-- EXERCISE PROMPT --
Lines outside the range are not wanted. Give again exactly the lines between the line holding "- EIF3K (eukaryotic" and the line holding "- IFI44L (interferon induced protein 44 like)", inclusive, from the listing below.

_ _ _

Set: BRD-K56593336_-666_HEPG2_6.0_h_10.0_um
Species: Homo sapiens
Database: Harmonizome dataset LINCS L1000 CMAP Signatures of Differentially Expressed Genes for Small Molecules
Set type: small molecule perturbation
Association: gene-small molecule associations by differential expression of gene following small molecule perturbation
Measurement: gene expression by L1000 assay

Increased expression (63):
1060P11.3, ABCB6, ABHD4, ACAT1, ADAM9, ADM, AKR1B10, AKR1C1, AKR1C2, AKR7A3, BAG3, BTG1, C1QB, C6orf62, CD55, CHIC2, DDIT3, DNAJB1, EIF5A, FOSL1, FOSL2, G6PD, GCLM, GULP1, HBEGF,
HCAR3, HMOX1, HSPA1A, HSPA6, IGF1R, IL1R2, KAT6B, KRT6A, KRT6B, LDLR, LIMCH1, MAPKAPK5, MCL1, ME1, NAMPT, NMRK1, PAN2, PCSK6, RGCC, RIOK3, RPS21, S100A9, SERPINE1, SFN, SLC38A1,
SLC5A3, SLC7A11, SPOCK1, SPRR3, STC1, SULF1, TTN, TXNRD1, VCAN, VEGFA, VNN1, WT1, ZNF395

Decreased expression (55):
- ACTN1 (actinin alpha 1)
- ADH1B (alcohol dehydrogenase 1B (class I), beta polypeptide)
- ADH5 (alcohol dehydrogenase 5 (class III), chi polypeptide)
- AKAP12 (A-kinase anchoring protein 12)
- AMD1 (adenosylmethionine decarboxylase 1)
- ANGPT1 (angiopoietin 1)
- C2CD2 (C2 calcium dependent domain containing 2)
- CCL20 (C-C motif chemokine ligand 20)
- CIAPIN1 (cytokine induced apoptosis inhibitor 1)
- CLMN (calmin)
- COX6B1 (cytochrome c oxidase subunit 6B1)
- CTNNB1 (catenin beta 1)
- DEPTOR (DEP domain containing MTOR interacting protein)
- DMD (dystrophin)
- EIF3K (eukaryotic translation initiation factor 3 subunit K)
- ERBB2 (erb-b2 receptor tyrosine kinase 2)
- FABP7 (fatty acid binding protein 7)
- FXYD5 (FXYD domain containing ion transport regulator 5)
- GRB14 (growth factor receptor bound protein 14)
- HLA-DQA1 (major histocompatibility complex, class II, DQ alpha 1)
- HOXC6 (homeobox C6)
- IFI44L (interferon induced protein 44 like)
- IFITM1 (interferon induced transmembrane protein 1)
- IFITM2 (interferon induced transmembrane protein 2)
- IFITM3 (interferon induced transmembrane protein 3)
- ISG15 (ISG15 ubiquitin like modifier)
- JADE2 (jade family PHD finger 2)
- LAMC1 (laminin subunit gamma 1)
- LEPR (leptin receptor)
- LGALS3 (galectin 3)
- LGR5 (leucine rich repeat containing G protein-coupled receptor 5)
- MAGED1 (MAGE family member D1)
- MDK (midkine)
- MGLL (monoglyceride lipase)
- MID1 (midline 1)
- MMD (monocyte to macrophage differentiation associated)
- MMP7 (matrix metallopeptidase 7)
- MX1 (MX dynamin like GTPase 1)
- NR2F1 (nuclear receptor subfamily 2 group F member 1)
- PDP1 (pyruvate dehydrogenase phosphatase catalytic subunit 1)
- PLAGL1 (PLAG1 like zinc finger 1)
- POLR2I (RNA polymerase II subunit I)
- PRAME (PRAME nuclear receptor transcriptional regulator)
- RUNX1 (RUNX family transcription factor 1)
- RUNX3 (RUNX family transcription factor 3)
- SERPINB9 (serpin family B member 9)
- SPTBN1 (spectrin beta, non-erythrocytic 1)
- SRPX (sushi repeat containing protein X-linked)
- TBCB (tubulin folding cofactor B)
- TGFBR2 (transforming growth factor beta receptor 2)
- TMEM147 (transmembrane protein 147)
- TRIM22 (tripartite motif containing 22)
- TSPYL5 (TSPY like 5)
- WFDC2 (WAP four-disulfide core domain 2)
- ZNF318 (zinc finger protein 318)
LJP005 A375 24H-neratinib-10
Homo sapiens, Enrichr library LINCS L1000 Chem Pert

Set type: genes differentially expressed after treatment with a drug or compound
Resource: https://clue.io/

Up-regulated or higher (106):
AARS1, ABHD4, AHNAK2, ANG, ARHGEF2, ASNS, ASS1, ATF3, ATF4, ATP6V0D1, BLVRB, C6orf62, CBS, CDKN1A, CEBPB, CEBPG, CEP15, CHAC1, COL8A2, CRABP2, CTH, CTSB, CTSD, CX3CR1, CYP51A1,
DCLK1, DDC, DDIT3, DHDDS, DPP4, ERP29, FGG, FHL2, FN1, GADD45A, GARS1, GDF15, GFPT1, GLS, GPNMB, GRB10, GRB7, GSE1, HERPUD1, HMGCS1, HMOX1, HSPA1A, HSPA6, IARS1, IER5,
IFRD1, INSIG1, ITGAM, JUN, KLF2, KLF6, LAMP2, MAP1LC3B, MICAL2, MLPH, MOCOS, MSMO1, MTHFD2, NARS1, NFIL3, NIBAN1, NPC1, NQO1, NUPR1, PCK2, PDZK1IP1, PHGDH, PROM1, PRUNE2, PSAP,
PSAT1, PYCARD, PYCR1, RNF128, RRAGC, S100A11, SCG5, SESN1, SLC1A4, SLC2A3, SLC38A1, SLC3A2, SLC67A1, SLC7A1, SLC7A11, SLC7A7, SPP1, SQLE, SQSTM1, STC2, TFF1, TSC22D3, TXNRD1, UCHL1, UPP1,
VAT1, WARS1, WSB2, XBP1, XPOT, YARS1

Down-regulated or lower (58):
TNS3, HEY1, PFKFB3, SELENOP, SPARC, STMN1, SLC5A3, ALDH1A3, KRT17, CD24, PMEPA1, MYB, TSPAN8, SERPINE2, PCLAF, ADD3, SEMA3C, ANOS1, ERBB3, KRT6A, TCF4, CCNF, DDX3Y, COL4A3, TSPAN13,
GRAMD2B, TRIM28, FEN1, ZCCHC24, CEMIP2, LTBP3, FSTL1, PRSS21, ATAD2, FABP7, RGS2, CCNB2, FPGS, NFIB, EDNRB, PLAT, COL9A3, CTNNAL1, ITGB4, MGP, CXCL13, IL13RA2, WWTR1, SFN, IGFBP7,
CSGALNACT1, PTPRZ1, COL4A2, DPYSL3, KDM1A, AKAP7, IGFBP5, LRRC17
Decreased expression (602):
SLC5A6, KEAP1, HMGA2, ETFB, TIMM9, PSMG1, CCDC86, PLOD3, PGM1, FOSL1, NFKBIA, SLC35F2, IARS2, CDK4, CD320, TRIB3, ADI1, RRAGA, DSG2, NUP85, PPP2R3C, CNDP2, CRYZ, TLCD3A, HEATR1,
RPIA, DHRS7, SPAG4, SCCPDH, PCBD1, PCCB, TCERG1, CCNA2, STAP2, THAP11, TNFRSF21, TSPAN4, POLR2I, SUV39H1, SPAG7, PLEKHJ1, DCTD, DNAJA3, MRPS2, MYC, CDKN1B, PYCR1, GLOD4, MRPS7, B4GAT1,
MRPL58, SOAT2, RPS4Y1, UBE2C, NNT, LAP3, TCTN1, ECH1, CDK1, SLC25A13, CDC20, ITGB5, LRRC41, PLK1, BDH1, ENOPH1, FBXO7, SENP6, ANXA7, IDH1, SUMO4, NETO2, SQOR, ASGR2, MAPK13,
LPGAT1, ACOT2, TM9SF3, ACOT9, IGF2BP2, TATDN2, ITIH2, SYPL1, FOXM1, FAIM, FHL2, TMEM109, PROS1, RAP1GAP, LSM6, MYLK, AHSG, PHF2, NSMAF, MRPS16, TSPAN6, FAM216A, DECR1, WDR12, MRPL12,
IFRD2, CNPY3, TEAD4, SACM1L, GNAS, PAICS, PSMB10, PSMD10, GBE1, DCK, RBM15B, MICALL1, GNPDA1, APOH, HSPD1, CASC3, TIMM13, TMEM94, HMGCS1, TMEM97, ANAPC1, MZT2A, MTR, NFE2L2, APOA2,
PHKA1, MGST2, UBA2, ERBB3, UTP20, MZT2B, AMBP, HSPB1, GAS2, NGRN, LOC124907782, UCK2, PUF60, LMNB1, AURKB, ANP32B, SHMT2, POLR3E, RPS6KA3, SIAH2, FIS1, TTC19, TXNDC5, CHEK1, SPTAN1,
MRPL15, JPT1, LRRC40, ADSS2, PSMA3, BAZ1A, APOB, SMPD4, NID1, PTPN3, ANKRD10, ZBED1, MYBL2, TIMCC, USP13, LRRC8D, CTDNEP1, TPM1, CEP170, GTPBP6, GALE, SERPINF1, SOX5, PLA1A, SRMS,
LAMC1, APOA1, DNM1L, ZZZ3, PFAS, TOP2A, HADH, POLE2, C5, SSUH2, C2CD5, NUP88, ASPSCR1, BIRC2, NAT9, ZCCHC8, NR2F6, TTLL12, GTPBP8, CHPT1, HACD1, RELN, SEC23A, PRPSAP1, PPP1R8,
GDF15, PTPRK, COCH, IGFBP1, CMPK1, CPNE2, BNIP3, SMYD2, SLC20A1, RHOBTB1, HJURP, UGGT1, ALDH1A1, URB2, CARS2, DEPDC1, PACSIN3, NOP14, NCK2, ITPRID2, SERPINA7, IRAK1, A2M, PRPS2, ABT1,
MTARC1, MAPK1IP1L, PLS3, TICAM1, PCK2, RFX7, MRPL3, ACTR10, SCRN1, USP22, RCN1, OXA1L, SERPINC1, SINHCAF, SAP30BP, DUS1L, HPD, ORM2, PDIA5, MELK, ZNF274, GABPB1, EVPL, MRPL24, CCNB1,
LRRC61, MORC4, NISCH, HEBP1, CD58, BIRC5, INHBE, ALCAM, ACSS3, ADPGK, MTO1, ICAM3, CLPX, RRP12, ATIC, DAZAP1, RCC1L, C1QBP, GNG5, NUP153, REEP5, MBNL1, ATF5, CCNJ, PGAM4,
TLE1, GNG4, CDC73, MRPL23, CAPN15, PIH1D1, SCMH1, IL4R, SLC47A1, CD99, TSKU, TMED5, IPO5, SMAGP, EXOSC8, KCTD15, CHURC1-FNTB, ASGR1, TBCB, FGFR4, SRPX, CPB2, NRIP1, F5, AIMP2,
GNAQ, MRPL35, CDT1, ALDH3A1, VGLL4, HSPE1, DARS1, ADORA2B, MARCKSL1, CRTAP, CAPZA1, MRM3, SERPIND1, SPHK1, TRIP13, A1CF, SOAT1, FARP1, P4HA2, MXRA8, AGPS, GYPC, NES, ITGAE, SGSH,
MRPL18, IMP4, SMN2, HDAC2, SNRPA, MTHFD1, SLC7A5, PPP1R14B, CNIH1, ZNF672, TPGS2, IARS1, SELL, CTSL, ANKRD44, DENND4B, BTBD2, NUP62, WDR74, HIF1A, NCAPH, ERBB2, POLE, PGAP4, TF,
MDN1, ST6GALNAC2, KRT8, TP53, DCBLD2, IBTK, DPP3, CHD1L, RNF208, CAPNS1, YARS2, MBNL3, TTK, PEG10, PRPF40A, ZMYND11, RAD54L, FOXN3, LPP, NUP54, THOC1, SLC35B1, PRPF8, GTSE1, CYTL1,
SEPHS1, CCT3, PROSER1, RAD23B, APOBEC3A_B, MRPL34, GRID1, EIF2B4, MAPK6, NCSTN, SNX5, NDUFAF4, NPC1L1, PTCD3, RAN, CCT5, CIDEB, PPRC1, PATZ1, USP11, TTF2, SLC7A1, RTCA, FOXRED2, PLP1,
ELOVL6, HNRNPA3, ABCE1, RFC3, UBE2E3, ZWINT, ITFG1, CDC50A, CCL19, CERS2, TMEM43, NIT2, TFDP1, ALDH5A1, ANK3, PTPN9, DDX28, ECI2, SP3, CEBPG, GPC3, RNPEP, EEF1AKMT3, CTSC, SERPINF2,
HMGB1, ACADM, SEMA3G, NUBP2, FAT1, SEPTIN9, CASP8, GTF3A, PXMP2, CARHSP1, AGA, NENF, DEAF1, PSAT1, NEK3, CPSF7, ERAL1, GFPT1, MAP3K4, MCM5, MYDGF, MAD2L1, TXLNA, SSRP1, TUBG1,
DTL, NSD2, DUSP3, HIPK3, TPX2, MRPL19, SH3GLB1, GYG2, ERLIN1, RANGRF, NME1, NOMO3, RAB11FIP2, CNPY2, ASPM, NRXN3, LSM7, CETN3, OXCT1, APOC3, RBFA, EPCAM, P3H1, SLC25A38, GAR1,
ABCC2, F8A2, NT5DC2, WSB2, ABCB4, PHF10, RGS2, MRPS18B, CTPS1, ATP8A2, PDLIM2, TOR1A, RPN1, NARS2, HOXA5, NR1H4, ATP5PD, ALDH18A1, ELOVL2, MTMR2, TMEM177, USP6, BANK1, TMEM33, BPIFA1,
CAAP1, ABL1, VARS1, QTRT1, PLOD2, UNC50, DLAT, SMC4, MEX3D, ADAMTS3, KCNK12, PFDN2, FXN, SLC1A4, FADS2, ITIH3, ERP29, SMAD3, SMC5, ARSL, CLEC11A, MATN3, HDDC2, STEAP1, BNC2,
FGL1, LIF, MED24, MBL2, LYRM1, MAP4K4, SERPINH1, CPNE1, KRT18, FLT3, CRELD2, FEN1, HLA-DOB, PTPRZ1, MAGED4B, QTRT2, AURKA, MTF2, LRFN4, ISOC1, CHST10, SYNCRIP, VAT1, MED17, KCNS1,
PARP4, ENTR1, WEE1, REV3L, MED28, KIF4A, ENTPD6, FBXW4, GTF2IRD1, GGH, MTPAP, CST3, SPACA9, TACC3, GEMIN2, SERPINA1, GCHFR, NPM3, IFNA13, ACLY, GLDC, ERO1A, AASDHPPT, BRD3, NDUFB4,
DCT, TRMT11, TMEM123, TRIP12, ARL5A, CAPRIN2, UFL1, KIF18B, GCFC2, COL18A1, ASCC3, NAGPA, HHEX, URM1, C1S, LYZ, NHEJ1, CDK16, WASHC4, NANOS3, NAT10, FBF1, AGMAT, PUS1, KANK1,
HYOU1, PRKAB2

Gene list: CRCGN014_HEPG2_24H:M15
vorinostat 5.0 um perturbation at 24 h in HEPG2 (Carcinogenome)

_ _ _

-- ANSWER BOX --
- EIF3K (eukaryotic translation initiation factor 3 subunit K)
- ERBB2 (erb-b2 receptor tyrosine kinase 2)
- FABP7 (fatty acid binding protein 7)
- FXYD5 (FXYD domain containing ion transport regulator 5)
- GRB14 (growth factor receptor bound protein 14)
- HLA-DQA1 (major histocompatibility complex, class II, DQ alpha 1)
- HOXC6 (homeobox C6)
- IFI44L (interferon induced protein 44 like)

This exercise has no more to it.